The forecast also projects that wage increases are set to average 3.6% in 2018, reflecting a tightening labour market which will begin to act as a slight recruiting headwind.

Commenting on the report, Professor Neil Gibson, Chief Economist for EY Ireland said, “Irish GDP remains an imperfect measure of economic performance however with that said, a myriad of other data confirms that the Republic of Ireland continues to top the European performance charts. With this growth comes a host of other challenges for businesses such as the ongoing war for talent which our report finds remains a significant obstacle for companies. This challenge is firmly in the ‘nice problem to have’ category, but, coupled with housing price increases, wage costs are rising and will act as a natural break on hiring intentions as well as a potential accelerator of investment in technological solutions.”

According to EY Economic Eye, the Republic of Ireland is enjoying balanced growth across all four engines of growth – Government spending, consumer spending, business investment, and trade –which will help to insulate against a slowdown in any one area. 

Reflecting on this trend, Neil Gibson commented that Ireland’s current strong performance should not distract from the dark clouds which are gathering around the global economy and uncertainty around Brexit, both of which could arrest the very strong Irish growth: “Most economists would see this as a time for Ireland to run a surplus and begin to chip away at the national debt which still stands at over €40,000 per person, however those same economists probably would not have advocated the reduction in spending which took place following the crash. The harsh reality is that Ireland does not have the underpinning infrastructure or public service provision necessary to underwrite the economic vision which it has signed up to. This means that spending is required, but accompanied by a continued focus on cost control – which will not be easy in the face of growing salary pressures across the economy.”

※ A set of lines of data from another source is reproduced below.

Cardiolipin Biosynthesis CL(14:0/18:3(6Z,9Z,12Z)/20:3(8Z,11Z,14Z)/20:3(8Z,11Z,14Z)) (SMP0083261, PW084279)

Organism: Caenorhabditis elegans
Category: Metabolic

Description
Cardiolipin (CL) is an important component of the inner mitochondrial membrane where it constitutes about 20% of the total lipid composition. It is essential for the optimal function of numerous enzymes that are involved in mitochondrial energy metabolism (Wikipedia). Cardiolipin biosynthesis occurs mainly in the mitochondria, but there also exists an alternative synthesis route for CDP-diacylglycerol that takes place in the endoplasmic reticulum. This second route may supplement this pathway. All membrane-localized enzymes are coloured dark green in the image. First, dihydroxyacetone phosphate (or glycerone phosphate) from glycolysis is used by the cytosolic enzyme glycerol-3-phosphate dehydrogenase [NAD(+)] to synthesize sn-glycerol 3-phosphate. Second, the mitochondrial outer membrane enzyme glycerol-3-phosphate acyltransferase esterifies an acyl-group to the sn-1 position of sn-glycerol 3-phosphate to form 1-acyl-sn-glycerol 3-phosphate (lysophosphatidic acid or LPA). Third, the enzyme 1-acyl-sn-glycerol-3-phosphate acyltransferase converts LPA into phosphatidic acid (PA or 1,2-diacyl-sn-glycerol 3-phosphate) by esterifying an acyl-group to the sn-2 position of the glycerol backbone. PA is then transferred to the inner mitochondrial membrane to continue cardiolipin synthesis. Fourth, magnesium-dependent phosphatidate cytidylyltransferase catalyzes the conversion of PA into CDP-diacylglycerol. Fifth, CDP-diacylglycerol--glycerol-3-phosphate 3-phosphatidyltransferase synthesizes phosphatidylglycerophosphate (PGP). Sixth, phosphatidylglycerophosphatase and protein-tyrosine phosphatase dephosphorylates PGP to form phosphatidylglycerol (PG). Last, cardiolipin synthase catalyzes the synthesis of cardiolipin by transferring a phosphatidyl group from a second CDP-diacylglycerol to PG.

Reactions and transport
1. NADH + Dihydroxyacetone phosphate + Hydrogen Ion => NAD + Glycerol 3-phosphate; catalyst: Glycerol-3-phosphate dehydrogenase [NAD(+)], cytoplasmic (gpdh-2)
2. Tetradecanoyl-CoA + Glycerol 3-phosphate => Coenzyme A + LPA(14:0/0:0); catalyst: Probable glycerol-3-phosphate acyltransferase, mitochondrial (acl-6)
3. LPA(14:0/0:0) + gamma-Linolenoyl-CoA => Coenzyme A + PA(14:0/18:3(6Z,9Z,12Z)); catalyst: Putative 1-acyl-sn-glycerol-3-phosphate acyltransferase acl-1 (acl-1)
4. Transport: PA(14:0/18:3(6Z,9Z,12Z)) [Mitochondrial Outer Membrane] => PA(14:0/18:3(6Z,9Z,12Z)) [Mitochondrial Inner Membrane]
5. Cytidine triphosphate + PA(14:0/18:3(6Z,9Z,12Z)) => CDP-DG(14:0/18:3(6Z,9Z,12Z)) + Pyrophosphate; catalyst: Phosphatidate cytidylyltransferase (cdgs-1); EC 2.7.7.41
6. CDP-DG(14:0/18:3(6Z,9Z,12Z)) + Glycerol 3-phosphate => Cytidine monophosphate + PGP(14:0/18:3(6Z,9Z,12Z)); catalyst: CDP-diacylglycerol--glycerol-3-phosphate 3-phosphatidyltransferase (pgs-1); EC 2.7.8.5
7. PGP(14:0/18:3(6Z,9Z,12Z)) + Water => PG(14:0/18:3(6Z,9Z,12Z)) + Phosphate; catalyst: Uncharacterized protein (F13D11.3)
8. CDP-DG(20:3(8Z,11Z,14Z)/20:3(8Z,11Z,14Z)) + PG(14:0/18:3(6Z,9Z,12Z)) => Cytidine monophosphate + CL(14:0/18:3(6Z,9Z,12Z)/20:3(8Z,11Z,14Z)/20:3(8Z,11Z,14Z)); catalyst: Probable cardiolipin synthase (CMP-forming) (crls-1)

Linked pathways
Glycolysis via Dihydroxyacetone phosphate

Proteins
Probable glycerol-3-phosphate dehydrogenase 2 (gpdh-2, P34517); Probable cardiolipin synthase (CMP-forming) (crls-1, O01916); Uncharacterized protein (F13D11.3, Q19388); CDP-diacylglycerol--glycerol-3-phosphate 3-phosphatidyltransferase (pgs-1, Q9BL79); Phosphatidate cytidylyltransferase (cdgs-1, P53439); Putative 1-acyl-sn-glycerol-3-phosphate acyltransferase acl-1 (acl-1, Q93841); Probable glycerol-3-phosphate acyltransferase, mitochondrial (acl-6, Q22949)

Metabolites
CDP-DG(14:0/18:3(6Z,9Z,12Z)); CDP-DG(20:3(8Z,11Z,14Z)/20:3(8Z,11Z,14Z)); CL(14:0/18:3(6Z,9Z,12Z)/20:3(8Z,11Z,14Z)/20:3(8Z,11Z,14Z)); Coenzyme A; Cytidine monophosphate; Cytidine triphosphate; Dihydroxyacetone phosphate; Glycerol 3-phosphate; Hydrogen Ion; LPA(14:0/0:0); NAD; NADH; PA(14:0/18:3(6Z,9Z,12Z)); PG(14:0/18:3(6Z,9Z,12Z)); PGP(14:0/18:3(6Z,9Z,12Z)); Phosphate; Pyrophosphate; Tetradecanoyl-CoA; Water; gamma-Linolenoyl-CoA

References
PMID 22409430, PMID 28978773, PMID 26121959
inosine 5'-phosphate degradation in Flavonifractor plautii
Subsystem of YL31 (AGStecher/OMM12-Resource), a genome-scale metabolic model of Flavonifractor plautii. It holds 15 reactions and 6 genes.

1. IMP:NAD+ oxidoreductase (rxn00834_c0), EC 1.1.1.205, 1.2.1.14
   H2O + NAD + IMP <-> H+ + NADH + XMP  (cytosol)
   Genes: QQR05518_1
   KEGG R01130; MetaNetX MNXR100830

2. Adenosine:phosphate alpha-D-ribosyltransferase (rxn01138_c0), EC 2.4.2.1
   Phosphate + Adenosine <-> Adenine + Ribose 1-phosphate  (cytosol)
   Genes: QQR04340_1 or QQR04485_1
   KEGG R01561; MetaNetX MNXR103343

3. Deoxyadenosine:orthophosphate ribosyltransferase (rxn01859_c0), EC 2.4.2.1
   Phosphate + Deoxyadenosine <-> Adenine + deoxyribose-1-phosphate  (cytosol)
   Genes: QQR04340_1 or QQR04485_1
   KEGG R02557; MetaNetX MNXR103344

4. Deoxyguanosine:orthophosphate ribosyltransferase (rxn01446_c0), EC 2.4.2.1
   Phosphate + Deoxyguanosine <-> Guanine + deoxyribose-1-phosphate  (cytosol)
   Genes: QQR04340_1 or QQR04485_1
   KEGG R01969; MetaNetX MNXR103346

5. guanosine:phosphate alpha-D-ribosyltransferase (rxn01548_c0), EC 2.4.2.1
   Phosphate + Guanosine <-> Ribose 1-phosphate + Guanine  (cytosol)
   Genes: QQR04340_1 or QQR04485_1
   KEGG R02147; MetaNetX MNXR103345

6. inosine:phosphate alpha-D-ribosyltransferase (rxn01358_c0), EC 2.4.2.1
   Phosphate + Inosine <-> Ribose 1-phosphate + HYXN  (cytosol)
   Genes: QQR04340_1 or QQR04485_1
   KEGG R01863; MetaNetX MNXR103347

7. hypoxanthine:NAD+ oxidoreductase (rxn01297_c0), EC 1.17.1.4, 1.1.1.204
   H2O + NAD + HYXN <-> H+ + NADH + XAN  (cytosol)
   Genes: (QQR04844_1 or QQR07587_1) and QQR07586_1
   KEGG R01768; MetaNetX MNXR100747

8. xanthine:NAD+ oxidoreductase (rxn01522_c0), EC 1.17.1.4, 1.1.1.204
   H2O + NAD + XAN <-> H+ + NADH + Urate  (cytosol)
   Genes: (QQR04844_1 or QQR07587_1) and QQR07586_1
   KEGG R02103; MetaNetX MNXR105225

9. Deoxyinosine:orthophosphate ribosyltransferase (rxn01985_c0), EC 2.4.2.1
   Phosphate + Deoxyinosine <-> HYXN + deoxyribose-1-phosphate  (cytosol)
   Genes: QQR04340_1 or QQR04485_1
   KEGG R02748; MetaNetX MNXR103348

10. deoxyuridine:orthophosphate 2-deoxy-D-ribosyltransferase (rxn01799_c0), EC 2.4.2.1
   Phosphate + Deoxyuridine <-> Uracil + deoxyribose-1-phosphate  (cytosol)
   Genes: QQR04340_1 or QQR04485_1
   KEGG R02484; MetaNetX MNXR97818

11. purine-nucleoside:phosphate ribosyltransferase (rxn01684_c0), EC 2.4.2.1
   Phosphate + Nebularine <-> Ribose 1-phosphate + Purine  (cytosol)
   Genes: QQR04340_1 or QQR04485_1
   KEGG R08368; MetaNetX MNXR103350

12. N-Ribosylnicotinamide:orthophosphate ribosyltransferase (rxn01646_c0), EC 2.4.2.1
   Phosphate + N-Ribosylnicotinamide -> H+ + Ribose 1-phosphate + Nicotinamide  (cytosol)
   Genes: QQR04340_1 or QQR04485_1
   KEGG R02294; MetaNetX MNXR103048

13. Nicotinate D-ribonucleoside:orthophosphate ribosyltransferase (rxn01647_c0), EC 2.4.2.1
   Phosphate + Nicotinate D-ribonucleoside -> H+ + Ribose 1-phosphate + Niacin  (cytosol)
   Genes: QQR04340_1 or QQR04485_1
   KEGG R02295; MetaNetX MNXR102011

14. Xanthosine:orthophosphate ribosyltransferase (rxn01649_c0), EC 2.4.2.1
   Phosphate + Xanthosine -> Ribose 1-phosphate + XAN  (cytosol)
   Genes: QQR04340_1 or QQR04485_1
   KEGG R02297; MetaNetX MNXR103349

15. 6-thioinosine 5'-monophosphate:NAD+ oxidoreductase (rxn11768_c0), EC 1.1.1.205, 1.2.1.14
   H2O + NAD + 6-Thioinosine 5'-monophosphate <-> H+ + NADH + 6-Thioxanthine 5'-monophosphate  (cytosol)
   Genes: QQR05518_1
   KEGG R08240; MetaNetX MNXR95106

Genes: QQR05518_1, QQR04340_1, QQR04485_1, QQR04844_1, QQR07587_1, QQR07586_1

The island’s economies diverge in the face of Brexit.

EY Economic Eye also finds that the divergence in outlook between the Republic of Ireland and Northern Ireland continues to widen as Brexit approaches. Although 2018 growth in Northern Ireland is projected to match that of the UK due to its strong labour market performance, the longer term outlook is for very modest levels of growth, and a small fall in overall employment levels, starting in 2019. The forecasts are predicated on a Brexit agreement being reached which involves a two-year transition period and a Free Trade Agreement thereafter.

Neil Gibson states that while slower growth in Northern Ireland is partially a result of Brexit, it is not the root cause, “A persistent productivity weakness and overreliance on consumers was always going to hamper UK and Northern Irish growth as some point. Uncertainty surrounding Brexit is certainly not helping NI performance, but it would be a mistake to use that as a simple explanation for the malaise. The strong jobs market performance is to be welcomed and it is possible to imagine a set of outcomes relating to Brexit and a reestablishment of a local Executive that would see the region outperform our current forecasts.”

Looking at the potential impact of Brexit on businesses across the island of Ireland, Simon MacAllister, Partner and Brexit Lead for EY Ireland, added that whilst firms may initially have had a ‘wait and see’ attitude towards their Brexit preparations, this has now evolved into undertaking risk assessments and more proactive contingency planning.

“Uncertainty is something firms live with every day, but the continued possibility of a ‘no-deal’ Brexit has led many businesses to move beyond risk assessment and into a contingency planning phase. This involves finding innovative solutions to navigate the possible risks that might adversely impact them, whether they be linked to tariffs and costs, legal and regulatory changes, supply chain disruption or tax matters. Our teams have witnessed this new, more practical phase of Brexit preparations first hand, demonstrating a shift in mind-set among businesses across the island as they look towards March 2019.